Identification and Prosecution of Attacker
Ultimately, the attackers need to be brought to justice for funds to be recovered in most cases, although funds recovery certainly isn’t the only reason to conduct an investigation. In order to do that, the attackers first need to be identified, or key intelligence needs to be uncovered that leads to their identity. In ransomware cases, most key intelligence that ultimately leads to the identity of the attackers is found by ‘following the money’ or as we call it more professionally, blockchain forensics.
Law enforcement’s involvement is critical, but law enforcement often lacks the expertise, tools, skills, and knowledge to properly investigate such crimes. The odds of identifying an applicable suspect, or uncovering key intelligence that ultimately leads to the identity of a suspect is improved immensely with external professional assistance.

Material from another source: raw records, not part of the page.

A KEGG organism pathway
Organism: Rheinheimera sp. F8 (Prokaryotes > Bacteria > other Gammaproteobacteria > Rheinheimera)

Reaction sequence 1
1. UDP-glucose => UDP-glucuronate. UDP-glucose + H2O + 2 NAD+ <=> UDP-glucuronate + 2 NADH + 2 H+ (R00286, EC 1.1.1.22). Catalysed by UDPglucose 6-dehydrogenase: ATY27_15740.
2. UDP-glucuronate <=> UDP-D-galacturonate (R01385, EC 5.1.3.6). Catalysed by UDP-glucuronate 4-epimerase: ATY27_15735.

Further reactions
L-Gulonate <=> L-Gulono-1,4-lactone. L-Gulono-1,4-lactone + H2O <=> L-Gulonate (R02933, EC 3.1.1.17). Catalysed by gluconolactonase: ATY27_01500.
2,5-Dioxopentanoate <=> 2-Oxoglutarate. 2,5-Dioxopentanoate + NADP+ + H2O <=> 2-Oxoglutarate + NADPH + H+ (R00264, EC 1.2.1.26). Catalysed by 2,5-dioxopentanoate dehydrogenase: ATY27_08105.

This pathway is Ascorbate and aldarate metabolism - Rheinheimera sp. F8.
KEGG pathway rhei00053
Class: Metabolism > Carbohydrate metabolism

Modules complete in this genome
UDP-GlcA/GalA biosynthesis, UDP-Glc => UDP-GlcA => UDP-GalA (M00999)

Recovery is typically not a quick process here given the involvement of multiple law enforcement agencies, courts, and in some cases, banks. After a suspect is identified, additional relevant entities need to be queried or subpoenaed. Information and intelligence needs to be assessed, additional investigative work needed to be conducted, law enforcement agencies need to correspond with one another, the suspect(s) need to be charged, and prosecuted. Such charges (or the threat of them) or a court order itself is ultimately what can lead to funds recovery. Ultimately, the threat of going to jail, or going to jail for a longer period of time if the perpetrator isn’t cooperative is quite a powerful incentive to get them to turn over the criminally acquired funds.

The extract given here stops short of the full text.